How to Stock Your Home Bar

Published in Gourmet Live 03.21.12
Alcohol authority David Wondrich names the 13 essential spirits for cocktails—recipes included

Maybe I’m a little off, but I’ve always wanted to own a bar—and live in it as well. Whether it’s the plush, red leather booths, the big, pulsing jukeboxes, the mellow, soft lighting, I don’t know. I suppose it could be all that booze. But over the years, I’ve enlivened many an idle moment—standing on line at the post office, becalmed on the Brooklyn-Queens Expressway, captive in a conference room—by figuring out just what tunes I’ll have on the jukebox in my bar-home, where I’ll put the Big Buck Hunter machine, what cute names I’ll paint on the restroom doors (Innies and Outies? Checks and Mates?). And, of course, precisely what bottles will be ranked behind the bar.

It’s a harmless fantasy, to be sure, and a not particularly realistic one. I have, however, managed to live one part of the dream. My house is fully stocked with booze. Twelve years of writing about spirits and cocktails have seen to that. Between the bottles people have sent me and what I’ve picked up in my travels, you want it, I’ve got it. Scotch? Sure. Cognac? Check. Barrel-aged cachaça? Goan cashew fenny? You want that over ice or neat? I’ve got bourbon that was distilled in 1919. I’ve got 39 different bottles of rum on the wall. I’ve even got, God help me, a shelf full of blueberry-flavored vodkas and cookie dough–flavored liqueurs and suchlike, although that shelf’s down in the basement, hidden behind the water heater.

I say all this not to gloat, mind you, but to establish my credentials. Most of those bottles gather dust. I’d like to talk about a few that don’t. By that I mean the booze, given practically unlimited access to the stuff, I actually use to mix drinks with; the bottles I’d buy to restock my bar should I one day put my house in the custody of teenagers or invite the English National Rugby Union team over for a drink.

Here, then, is what experience has shown me to be essential to stocking a bar. I’ve limited my choices to a little more than a dozen mixing spirits; the sipping ones can wait for another time. With these, you should be able to turn out enough different cocktails to satisfy any conceivable mix of friends you might be entertaining, short of the Woman’s Christian Temperance Union. And just to get your shaker warmed up, I’ve added a few can’t-miss cocktail recipes.

Gin

The modern cocktail bar begins with gin. Gin is to the ’teens what vodka was to the ‘80s—the lightest, most mixable spirit you can drink and still seem cool. And judging by the number of new gins on the market, the decade seems likely to end awash in the stuff as well, buried under a mountain of cleverly designed bottles. Most of those newfangled gins I don’t drink, at least not often. Their eccentric approach to botanicals—they’ll often use not just juniper and coriander, which are standard, but things like feverfew, chamisa, and dragon’s eye, which are decidedly not—can make them taste weird in a standard Martini, a simple sour, or a G&T. Even so, it’s still worth having one of these exotics around to invent interesting new drinks when the mood strikes.
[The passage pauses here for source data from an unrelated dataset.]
# Dioxin degradation - Pseudomonas citronellolis
KEGG pathway pcq00621
Organism: Pseudomonas citronellolis (Prokaryotes > Bacteria > other Gammaproteobacteria > Pseudomonas)
Class: Metabolism > Xenobiotics biodegradation and metabolism

Dioxins and dioxin-like compounds, including PCDDs, PCDFs and PCBs, are persistent organic pollutants (POPs) that are resistant to environmental degradation. However, POPs can be degraded by certain microorganisms with acquisition of a novel set of enzymes, such as biphenyl degradation by Paraburkholderia xenovorans LB400 involving four novel enzymes encoded in operon-like structures. DDT, another POP, and carbazol are also known to be degraded in similar pathways.

## Reactions
2-Hydroxy-2,4-pentadienoate => 4-Hydroxy-2-oxopentanoate. 2-Hydroxy-2,4-pentadienoate + H2O <=> 4-Hydroxy-2-oxopentanoate (R02601, EC 4.2.1.80). Catalysed by 2-keto-4-pentenoate hydratase: amnF (PcP3B5_23480); 2-oxopent-4-enoate/cis-2-oxohex-4-enoate hydratase: tesE_1 (PcP3B5_25700).
4-Hydroxy-2-oxopentanoate => Pyruvate + Acetaldehyde. Acetaldehyde + Pyruvate <=> 4-Hydroxy-2-oxopentanoate (R00750, EC 4.1.3.39). Catalysed by 4-hydroxy 2-oxovalerate aldolase: mhpE (PcP3B5_23500), dmpG (PcP3B5_25720).
Acetaldehyde => Acetyl-CoA. Acetaldehyde + CoA + NAD+ <=> Acetyl-CoA + NADH + H+ (R00228, EC 1.2.1.10). Catalysed by acetaldehyde dehydrogenase: dmpF_1 (PcP3B5_23490), dmpF_2 (PcP3B5_25710).
2-Hydroxymuconate <=> gamma-Oxalocrotonate (R03966, EC 5.3.2.6). Catalysed by 4-oxalocrotonate tautomerase: PcP3B5_26820, xylH (PcP3B5_37700).
gamma-Oxalocrotonate => 2-Hydroxy-2,4-pentadienoate. gamma-Oxalocrotonate <=> 2-Hydroxy-2,4-pentadienoate + CO2 (R02602, EC 4.1.1.77). Catalysed by 2-oxo-3-hexenedioate decarboxylase: amnE (PcP3B5_23510).

## Compounds on the map
Pyruvate; Acetyl-CoA; Acetaldehyde; Catechol; Anthranilate; Benzoate; 2-Hydroxy-2,4-pentadienoate; Salicylate; 2-Hydroxy-6-oxo-6-phenylhexa-2,4-dienoate; 4-Chlorobenzoate; 2-Hydroxymuconate; Biphenyl-2,3-diol; 4-Chlorophenylacetate; gamma-Oxalocrotonate; 2,2',3-Trihydroxybiphenyl; 4-Hydroxy-2-oxopentanoate; 1,1-Dichloro-2,2-bis(4-chlorophenyl)ethylene; DDT; 4-Chlorobiphenyl; cis-2,3-Dihydro-2,3-dihydroxy-4'-chlorobiphenyl; 2,3-Dihydroxy-4'-chlorobiphenyl; 2-Hydroxy-6-oxo-6-(4'-chlorophenyl)-hexa-2,4-dienoate; Biphenyl; cis-2,3-Dihydro-2,3-dihydroxybiphenyl; 1,1-Dichloro-2-(dihydroxy-4'-chlorophenyl)-2-(4'-chlorophenyl)ethylene; 6-Oxo-2-hydroxy-7-(4'-chlorophenyl)-3,8,8-trichloroocta-2E,4E,7E-trienoate; 2-(4'-Chlorophenyl)-3,3-dichloropropenoate; 2,3,7,8-Tetrachlorodibenzodioxin; Dibenzofuran; 2-Hydroxy-6-oxo-6-(2-hydroxyphenyl)-hexa-2,4-dienoate; Dibenzo-p-dioxin; 2,2',3-Trihydroxydiphenylether; 2-Hydroxy-6-oxo-6-(2-hydroxyphenoxy)-hexa-2,4-dienoate; Carbazole; 2'-Aminobiphenyl-2,3-diol; 2-Hydroxy-6-oxo-(2'-aminophenyl)-hexa-2,4-dienoate; 3,4,3',4'-Tetrachlorobiphenyl; 2-Hydroxy-3-chloropenta-2,4-dienoate; 3,3',4,4',5-Pentachlorobiphenyl; 1,2,3,7,8-Pentachlorodibenzodioxin; 1,2,3,4,7,8-Hexachlorodibenzodioxin; 1,2,3,6,7,8-Hexachlorodibenzodioxin; 1,2,3,7,8,9-Hexachlorodibenzodioxin; 1,2,3,4,6,7,8-Heptachlorodibenzodioxin; 2,3,7,8-Tetrachlorodibenzofuran; 1,2,3,7,8-Pentachlorodibenzofuran; 2,3,4,7,8-Pentachlorodibenzofuran; 1,2,3,4,7,8-Hexachlorodibenzofuran; 1,2,3,7,8,9-Hexachlorodibenzofuran; 1,2,3,6,7,8-Hexachlorodibenzofuran; 2,3,4,6,7,8-Hexachlorodibenzofuran; 1,2,3,4,6,7,8-Heptachlorodibenzofuran; 1,2,3,4,7,8,9-Heptachlorodibenzofuran; 1,2,3,4,6,7,8,9-Octachlorodibenzofuran; 3,4,4',5-Tetrachlorobiphenyl; 3,4,5,3',4',5'-Hexachlorobiphenyl; 2,3,4,3',4'-Pentachlorobiphenyl; 2,3,4,4',5-Pentachlorobiphenyl; 2,3',4,4',5-Pentachlorobiphenyl; 2,3',4,4',5'-Pentachlorobiphenyl; 2,3,3',4,4',5-Hexachlorobiphenyl; 2,3,3',4,4',5'-Hexachlorobiphenyl; 2,3',4,4',5,5'-Hexachlorobiphenyl; 2,3,3',4,4',5,5'-Heptachlorobiphenyl; 1,2,3,4,6,7,8,9-Octachlorodibenzo-p-dioxin; cis-3-[2,2-Dichloro-1-(4-chlorophenyl)vinyl]-6-chlorocyclohexa-3,5-diene-1,2-diol

## Related pathways
Citrate cycle (TCA cycle); Tyrosine metabolism; Benzoate degradation; Fluorobenzoate degradation; Pyruvate metabolism; Aminobenzoate degradation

1) Plain-old London Dry gin. What with all the novelties around, people sometimes forget how good an old-fashioned London Dry gin can be. I’ve always liked Tanqueray for its juniper-heavy boldness, but Beefeater, Boodles, or Junípero also work just fine in your canonical gin drinks.

2) Plymouth gin. Both a brand and a style of gin, Plymouth is light, clean, and fragrant and mixes perfectly with lemon juice when you want a Tom Collins or such.

3) One oddball. Whether it’s Hendrick’s, flavored with cucumber and rose, or Whitley Neill, flavored with baobab berries, or one of the domestic microdistilled gins such as St. George Botanivore, I like to have a new-style gin on hand for times I’m feeling creative (try one out in the Buckingham, below).